Additionally, the acting from all characters is very fervent and emotional. Mella Faye writes, directs and performs, weaving reality and fantasy seamlessly as Jocasta. Kwame Bentil plays the most sympathetic character, the sensible and incredibly supportive husband, Laius. And power takes the form of Ryan David Harston, who plays the title character of Oedipus.

While the acting is overall very solid, the issue comes in the characterisation of these people. Each character feels underdeveloped and slightly stereotypical. There is the grieving mother who can’t let go of the feeling that her dead infant is still alive, fully grown and out there waiting for them. There is the 28 year old son, who without his biological parents there to protect him, has gotten caught up with the wrong crowd, sells drugs and is capable of killing because he lives on a knife's edge. Then there is the supportive and patient husband, who tries to get his wife the medical attention she needs and also tries to get her to see reality. All feel real but quite stereotypical, with the only nuance being the classic Oedipus storyline, which as audience members we know is coming.

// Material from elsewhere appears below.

Iron-sulfur cluster biosynthesis in Pedobacter yonginensis

Class: Cofactor biosynthesis. Proteins placed by automatic annotation (unreviewed entries).

Member: cysteine desulfurase (EC 2.8.1.7). Genes: iscS (DHW03_06165, A0A317EUA3)
  (sulfur carrier)-H + L-cysteine = (sulfur carrier)-SH + L-alanine [RHEA:43892]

The lack of nuance and character development means we’re thrown into this violent and intense fantasy without much to hold on to. The character of Oedipus also is incredibly emotional, with a lot of shouting throughout the play. And one can’t help but cringe a bit at the very stereotypical angry black man character, who feels, yet again, unable to control his own story.

It all feels slightly uncomfortable. The show is dedicated to every parent who has lost a child, so sitting in the uncomfortableness is probably intentional. The show aims to showcase a contemporary female perspective in its sensual and carnal and creative glory. But sometimes that perspective makes you want to avert your eyes. Ultimately you can’t. And that’s just the way they like it.